School History
Construction of Stenwood Elementary School began in the spring of 1963 on a 10-acre site in the Dunn Loring Woods subdivision. Our school originally had 20 classrooms and cost $431,000 to construct. Construction of our school was not completed in time for the opening of schools in September, so classes were held at three elementary schools. Students were picked up at their homes and transported by bus to Dunn Loring Elementary, where three classes were housed. From there, three classes were shuttled by bus to Vienna Elementary, and the remaining four classes were transported to Flint Hill Elementary School. Our first librarian, Mildred Stroble O’Neill, travelled to the three schools and circulated books from each library. Our first principal, William “Bill” Berkeley Martin, worked out of an office at Vienna Elementary School.

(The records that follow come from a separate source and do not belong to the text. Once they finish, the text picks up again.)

- FOXA2 (forkhead box A2): T156 KTYRRSYtHAKPPYS in Forkhead_N (in vivo)
- TBC1D7: S124 GkLPRsPsFPLEPDD (in vivo and in vitro)
- EDC3: S161 sFRRRHNsWssssRH in Edc3_linker (in vivo)
- PPP1CA: T320 NPGGRPItPPRNsAK (in vitro)
- HSPB1: S82 RALsRQLssGVsEIr (in vivo and in vitro)
- CDKN1B: T157 GIRkrPAtDDSSTQN (in vivo and in vitro); T198 PGLRRRQt_______ (in vivo and in vitro); S10 NVRVSNGsPsLErMD (in vivo and in vitro)
- ELAVL1: S100 VSYARPSsEVIkDAN (in vivo and in vitro)
- RUNX2 (RUNX family transcription factor 2): S196 GRSGRGKsFtLtITV in Runt (in vitro); T198 SGRGKsFtLtITVFT in Runt (in vitro); T200 RGKsFtLtITVFTNP in Runt (in vitro); S28 PSTsRRFsPPSssLQ (in vitro)
- S1PR1: T236 RTRSRRLtFRKNISK in 7tm_1 (in vivo and in vitro)
- SLC9A1: S703 MsRARIGsDPLAyEP (in vitro); S648 KTRQRLRsYNRHtLV in NEXCaM_BD (in vitro); S796 QRIQRCLsDPGPHPE (in vitro)
- PLCG1: S1248 HGrAREGsFEsRyQQ (in vivo)
- MVD: S96 LARKRRNsRDGDPLP (in vivo)
- H3C14: T45 PHryrPGtVALrEIR in Histone (in vivo)
- MAP3K8: S400 EDQPRCQsLDSALLE (in vitro)
- NUCLEOLIN: T641 EIDGNkVtLDWAkPK in RRM_1 (in vivo); T707 HKPQGKKtKFE____ (in vivo)
- MAP2K4: S80 IERLRtHsIESSGkL (in vivo and in vitro)
- BECN1: S295 FRLGRLPsVPVEWNE in APG6 (in vivo and in vitro); S234 AQyQREysEFkRQQL in APG6_N (in vivo)
- FBXW7: S227 QQRRRITsVQPPTGL (in vivo)
- BRCA1: S694 QTSKRHDsDTFPELk (in vivo and in vitro); T509 LKRKRRPtsGLHPED (in vivo and in vitro)
- TMIGD2: S220 GKDQRGQsIyStSFP (in vivo and in vitro)
- AR: S215 SGRAREAsGAPtsSK in Androgen_recep (in vivo and in vitro); S792 CVRMRHLsQEFGWLQ in Hormone_recep (in vivo and in vitro)
- ZBTB33: T606 yLSDRSStIPAMkDD (in vivo)
- PPAT (phosphoribosyl pyrophosphate amidotransferase): T397 DSIVRGNtIsPIIkL in Pribosyltran (in vitro)
- TFEB: S467 KASsRRssFsMEEGD in DUF3371 (in vivo and in vitro)
- IRAK1: T100 LRARDIItAWHPPAP in Death (in vitro)
- NHEJ1: T181 LIRDRLktEPFEENS (in vivo and in vitro)
- RPS6: S236 AKRRRLssLRAstsK (in vivo)
- CTNNB1: S552 QDtQRRtsMGGtQQQ (in vivo and in vitro)
- VCP: S352 AAtNRPNsIDPALRR in AAA (in vivo and in vitro); S746 AMRFARRsVsDNDIr in Vps4_C (in vivo and in vitro); S748 RFARRsVsDNDIrky in Vps4_C (in vivo and in vitro)
- EP300: S1834 MLRRRMAsMQRTGVV (in vivo and in vitro)
- FLII (FLII actin remodeling protein): S436 RLRRRKDsAQDDQAK (in vivo)
- RPL7A: T106 AHkYRPEtkQEKKQR (in vivo)
- ARHGAP19: S422 QkRARsRsFsGLIkR (in vivo)
- CCDC88A: S1417 INRERQksLtLtPTR (in vivo and in vitro)
- FLNA: S2152 tRRRRAPsVANVGsH in Filamin (in vivo)
- TAL1: T90 EARHRVPttELCRPP (in vivo and in vitro)
- NF2 (NF2, moesin-ezrin-radixin like (MERLIN) tumor suppressor): S315 MRRRKADsLEVQQMk in FERM_C (in vitro, rat kinase); T230 AIRNKKGtELLLGVD in FERM_C (in vitro, rat kinase); S315 MRRRKADsLEVQQMk in FERM_C (in vivo); S518 DTDMKRLsMEIEKEK in ERM_C (in vivo); T230 AIRNKKGtELLLGVD in FERM_C (in vivo); S10 GAIASRMsFSsLkRK (in vivo and in vitro)
- PDK1 (pyruvate dehydrogenase kinase 1): T346 APRPRVEtsRAVPLA in HATPase_c (in vitro)
- PLD2: T175 NyLNRLLtMSFyRNY in PX (in vivo)
- CREBBP: T1871 LMRRRMAtMNtRNVP (in vivo and in vitro)
- BCL10 (BCL10 immune signaling adaptor): S231 PLRsRtVsRQ_____ (in vitro); S218 EEGTCANsSEMFLPL (in vitro)
- SOX2: T116 KYRPRRktktLMkKD in SOXp (in vivo and in vitro)
- LMNA: S404 RsRGRAssHssQtQG (in vivo and in vitro); S301 QsRIRIDsLsAQLsQ in Filament (in vivo)
- SSH1: T826 AGLVRKHtKELERLK (in vivo and in vitro)
- AGAP2: S472 RNLARALsTDCTPSG (in vivo and in vitro); S629 THLSRVRsLDLDDWP in ArfGap (in vivo and in vitro)
- TOPBP1: S1159 EERARLAsNLQWPSC (in vivo and in vitro)
- CASP9: S196 kLRRRFssLHFMVEV in Peptidase_C14 (in vivo and in vitro)
- RAF1: S259 sQRQRststPNVHMV (in vivo)
- EYA1 (EYA transcriptional coactivator and phosphatase 1): S299 SDRLRRGsDGKsRGR (in vivo)
- CDKN1C: T310 GVGsVEQtPRKRLR_ (in vivo and in vitro); S282 FFAkRKRsAPEKSSG (in vivo and in vitro)
- BTK (Bruton tyrosine kinase): S51 FERGRRGsKKGsIDV in PH (in vivo); T495 EMRHRFQtQQLLEMC in PK_Tyr_Ser-Thr (in vivo)
- ADRB2 (adrenoceptor beta 2): S346 LLCLRRssLKAyGNG (in vivo and in vitro)
- FLNC: S2233 LGRERLGsFGsItRQ in Filamin (in vitro)
- RPS3A: T10 VGKNKRLtKGGKKGA (in vivo); S112 LTRDkMCsMVKKWQT in Ribosomal_S3Ae (in vivo); T88 FRkFkLItEDVQGkN in Ribosomal_S3Ae (in vivo)
- ZNF322: S224 EKSYRHRsAFIVHKR in zf-C2H2 (in vivo and in vitro); T262 IVHQRVHtGEkPYKC (in vivo and in vitro); T150 LVHQRSHtGEKPYLC (in vivo and in vitro); T234 IVHKRVHtGEkPYKC (in vivo and in vitro)
- BCL2L11: S87 FIFMRRSsLLSRSss (in vivo, mouse kinase); S87 FIFMRRSsLLSRSss (in vitro)
- SYTL1: S241 RMLsSSSsVSSLNSS (in vivo)
- ARFIP2: S260 GTRGRLEsAQATFQA in Arfaptin (in vivo and in vitro)
- CLK2: S34 HKRRRSRsWSSSSDR (in vivo and in vitro); T127 RRRRRSRtFSRSSSQ (in vivo and in vitro)
- RICTOR: T1135 NRRIRtLtEPsVDFN in RICTOR_phospho (in vivo)
- TENT2: S116 LsGERRYsMPPLFHT (in vitro); S110 VNQIVPLsGERRYsM (in vitro)
- LTB4R2: T324 GGRSREGtMELRTTP in TM (in vivo and in vitro)
- CCT2: S260 GsRVRVDstAkVAEI in Cpn60_TCP1 (in vivo and in vitro)
- HTRA2: S212 RVRVRLLsGDTYEAV in Trypsin_2; Peptidase_M50 (in vivo and in vitro)
- PDCD4: S67 kRRLRKNssRDsGrG (in vivo and in vitro); S457 RGRKRFVsEGDGGRL (in vivo and in vitro)
- DIABLO: S67 AQkSEPHsLSSEALM in Smac_DIABLO (in vivo and in vitro)
- RPL13 (ribosomal protein L13): S106 DPrRRNkstEsLQAN in Ribosomal_L13e (in vivo)
- PCK1: S90 RDVARIEsktVIVTQ in PEPCK_N (in vivo and in vitro)
- NIBAN1: S602 AsPARRAsAILPGVL (in vivo and in vitro)
- NHERF1: T156 ELRPRLCtMKKGPsG in PDZ (in vivo and in vitro)
- GATA1: S310 QtRNRKAsGkGkkkR (in vivo and in vitro)
- ZYX: S142 PQPREKVssIDLEId (in vivo and in vitro)
- KMT2D: S1331 RGRARLKsTASSIET (in vitro)
- KAT6A: T369 RGRKRKItLSSQSAS (in vivo and in vitro)
- SRSF3: S128 FsRsRsRsLsRDRRR (in vivo); S130 RsRsRsLsRDRRRER (in vivo); S122 SPRRRsFsRsRsRsL (in vivo); S138 RDRRRERsLsRERNH (in vivo); S140 RRRERsLsRERNHKP (in vivo)
- EMSY: S209 RKRRRtNsssssPVV (in vivo and in vitro)
- TERT: S824 AVRIRGKsYVQCQGI in RVT_1 (in vitro); S227 GARRRGGsASRSLPL (in vivo and in vitro)
- ADAR: T1033 RLGERLRtMSCSDKI in A_deamin (in vivo and in vitro)
- YAP1: S127 PQHVRAHssPAsLQL (in vivo and in vitro)
- GSK3A: S21 sGrARtssFAEPGGG (in vitro)
- RGCC: S45 ERMKRRSsAsVSDSS in RGCC (in vitro)
- RARA: S96 FVCQDKSsGYHYGVS in zf-C4 (in vivo and in vitro)
- H2BC3: S36 RKRsRkEsysIyVyk in Histone (in vitro)
- GATA2: S401 QTRNRKMsNKSKKSK (in vitro)
- HK2: T473 QHRARQktLEHLQLS in Hexokinase_1 (in vivo)
- DNMT1: S143 RtPRRsksDGEAkPE (in vivo and in vitro)
- BMI1: S316 ANRPRKssVNGSSAT (in vivo and in vitro)
- EPRS1: S999 NQGGGLsssGAGEGQ (in vivo and in vitro)
- INVS: T866 ARRLEtstLSEDFQV (in vivo and in vitro); T864 SGARRLEtstLSEDF (in vivo and in vitro); S865 GARRLEtstLSEDFQ (in vivo and in vitro)
- PALLD: S1118 VRRPRsRsRDsGDEN (in vivo and in vitro)
- H2BC18: S36 RKRsRkEsysVyVyk in Histone (in vivo)
- HMOX1: S188 LYRSRMNsLEMtPAV in Heme_oxygenase (in vivo and in vitro)
- MASTL (microtubule associated serine/threonine kinase like): T299 QsRKRLAtSSAsSQS (in vivo)
- YWHAZ: S58 VVGARRssWRVVssI in 14-3-3 (in vivo and in vitro)
- PACS2: S437 GRRGRStsLKERQAA (in vivo)
- WNK1: T60 EYRRRRHtMDKDSrG (in vivo and in vitro)
- TBC1D1: T596 AFRRRANtLsHFPIE (in vitro)
- H2BC11: S36 RKRSRkEsysIyVyk in Histone (in vivo)
- CYTH2: T276 LGGGRVKtWKRRWFI in PH (in vitro)
- VIM: S39 ttstrtysLGsALrP in Filament_head (in vivo and in vitro)
- KCNH2: T897 SFRRRtDtDtEQPGE (in vivo)
- RANBP3: S126 VKRERtssLtQFPPs (in vivo and in vitro)
- H3C1: T45 PHryrPGtVALrEIR in Histone (in vivo and in vitro)
- TARBP2: S283 ILSLRsCsLGsLGAL (in vitro)
- MAZ: T385 kDRLRAHtVRHEEKV (in vivo and in vitro)
- DEPDC5: S1530 QQRRRRNstSSTNQN in DEPDC5_CTD (in vivo)
- DBNL: S269 KQKERAMsttsIssP (in vitro); T291 PFLQkQLtQPEtHFG (in vitro)
- MAP3K11: S674 PGRERGEsPTtPPTP (in vivo and in vitro); T477 HVRRRRGtFKRSKLR (in vivo and in vitro)
- FBXO31: S33 AETAAADsEPDtDPE (in vitro)
- FOXG1: T279 KLRRRsttsRAKLAF (in vivo)
- ATG4B: S34 WILGRKYsIFTEkDE (in vivo)
- FANCA: S1149 CLRSRDPsLMVDFIL (in vitro)
- ARHGAP22: S16 ARRARsKsLVMGEQS (in vitro)
- ITGB3: T779 LyKEAtstFTNItyR in Integrin_b_cyt (in vitro)
- RAB3IP: S165 LSRLRsPsVLEVREK (in vivo and in vitro)
- PANK4: T406 AQRARsGtFDLLEMD (in vivo and in vitro)
- PRPF19: T193 ERKKRGktVPEELVk (in vivo, rat kinase)
- FOXO1 (forkhead box O1): S256 sPrRrAAsMDNNskF (in vivo and in vitro); T24 LPRPRsCtWPLPRPE (in vivo and in vitro); S319 TFRPRtssNAstIsG (in vivo and in vitro)
- FOXO4: S262 TFRPRSssNAsSVsT (in vivo and in vitro); T32 QsRPRsCtWPLPRPE (in vivo and in vitro); S197 APRRRAAsMDsSSKL (in vivo and in vitro)
- SLC7A11: S26 NVNGRLPsLGNkEPP (in vivo and in vitro)
- YBX1: S102 NPRKyLrsVGDGEtV in CSD (in vivo and in vitro); S209 YGrrPQysNPPVQGE (in vitro)
- CELF1 (CUGBP Elav-like family member 1): S28 GQVPrtWsEkDLREL in RRM_1 (in vitro)
- MTOR: S2448 RsRtRtDsysAGQsV (in vivo and in vitro); T2446 NKRsRtRtDsysAGQ (in vitro)
- IWS1: T721 QRRRMNstGGQtPRR (in vitro); S720 PQRRRMNstGGQtPR (in vitro)
- CFLAR: S273 LLRDTFTsLGYEVQK in Peptidase_C14 (in vivo)
- CASTOR1: S14 EHRVRVLsVARPGLW in Castor1_N (in vivo and in vitro)
- BAD: S99 PFrGrsRsAPPNLWA in Bcl-2_BAD (in vivo and in vitro)
- NR3C1: S134 ANLNRstsVPENPkS in GCR (in vivo and in vitro)
- NSD2: S172 ARRNRKRsIKyDsLL (in vivo and in vitro)
- ACLY: S455 PAPsRtAsFsEsRAD (in vivo); T447 NAsGststPAPsRtA (in vivo); S451 ststPAPsRtAsFsE (in vivo)
- TTC3: S378 AYTPRsLsAPIFTTS (in vivo and in vitro)
- GAB2: S159 LLRERKSsAPSHsSQ (in vivo and in vitro)
- UBE2S: T152 AARARLLtEIHGGAG in UQ_con (in vivo and in vitro)
- NUAK1: S600 PARQRIRsCVsAENF (in vivo and in vitro)
- USP33: T185 ELRARGLtGLKNIGN (in vivo)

Stenwood Elementary School was completed and moved into on February 3, 1964. Our school was originally designed with folding walls between classrooms that could be opened during sessions of cooperative teaching. During our first year, enrollment was approximately 400 students. By September 1964, that number had grown to 584 students, and by September 1965 enrollment had swelled to 705 students.



The Stenhouse Family
After construction of our school was complete, Edna Walker Stenhouse, who lived across Gallows Road from our school, planted dogwoods and azaleas in the elevated circle in our driveway, and had a sundial placed there in memory of her husband Walter Stenhouse, for whom our school is named. In 1983, as part of the preparations for our school’s 20th anniversary, the sundial’s brick base was rebuilt by three generations of Stenwood supporters: Joe Bell; his son, Ted, a Stenwood alumnus; and Ted, Jr., then a kindergartener at Stenwood. The brass dial was refurbished by Dante Notaro, husband of Antoinette Notaro, a teacher at Stenwood. The sundial was rededicated during the anniversary celebration.
Camp Alger
Following the outbreak of the Spanish-American War, in May 1898, Secretary of War Russell Alger selected several farms near Dunn Loring and Merrifield upon which to build a training facility for the United States Army. By the end of June some 23,000 troops were stationed in the area at Camp Alger. The land where Stenwood Elementary School stands was used as a campsite by the United States Army’s 13th Pennsylvania Infantry Regiment. The Army’s 1st Division Headquarters was located a short distance southwest of our school. From July to November 1898, a typhoid epidemic, spurred on by contaminated drinking water, swept through Camp Alger, eventually forcing its closure.